**About this task:**
Scan the records below for the line with "Paper: PMC12154562" and the line with "Column: 12063_2021_Article_249.nxml--Code". Repeat those two lines and every line between them exactly, and nothing else.

=== Begin Enclosure ===

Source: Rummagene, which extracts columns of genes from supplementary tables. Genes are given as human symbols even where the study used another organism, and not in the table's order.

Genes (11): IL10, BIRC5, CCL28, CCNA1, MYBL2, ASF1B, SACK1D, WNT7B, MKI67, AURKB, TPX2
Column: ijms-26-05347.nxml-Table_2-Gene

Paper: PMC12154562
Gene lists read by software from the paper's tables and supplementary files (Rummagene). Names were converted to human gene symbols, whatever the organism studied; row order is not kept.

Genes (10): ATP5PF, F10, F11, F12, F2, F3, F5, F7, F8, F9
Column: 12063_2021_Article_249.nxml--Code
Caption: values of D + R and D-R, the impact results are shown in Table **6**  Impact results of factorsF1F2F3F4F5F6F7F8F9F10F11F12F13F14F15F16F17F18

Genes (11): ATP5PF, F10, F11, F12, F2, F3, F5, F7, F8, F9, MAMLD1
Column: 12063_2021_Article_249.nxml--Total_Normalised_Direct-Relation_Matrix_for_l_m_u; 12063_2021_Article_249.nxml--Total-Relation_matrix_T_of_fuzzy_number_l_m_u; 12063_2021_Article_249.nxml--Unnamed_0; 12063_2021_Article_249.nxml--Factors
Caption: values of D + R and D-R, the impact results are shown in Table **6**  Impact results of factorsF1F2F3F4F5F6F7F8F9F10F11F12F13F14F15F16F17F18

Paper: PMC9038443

=== End Enclosure ===

**Exercise result:**
Paper: PMC12154562
Gene lists read by software from the paper's tables and supplementary files (Rummagene). Names were converted to human gene symbols, whatever the organism studied; row order is not kept.

Genes (10): ATP5PF, F10, F11, F12, F2, F3, F5, F7, F8, F9
Column: 12063_2021_Article_249.nxml--Code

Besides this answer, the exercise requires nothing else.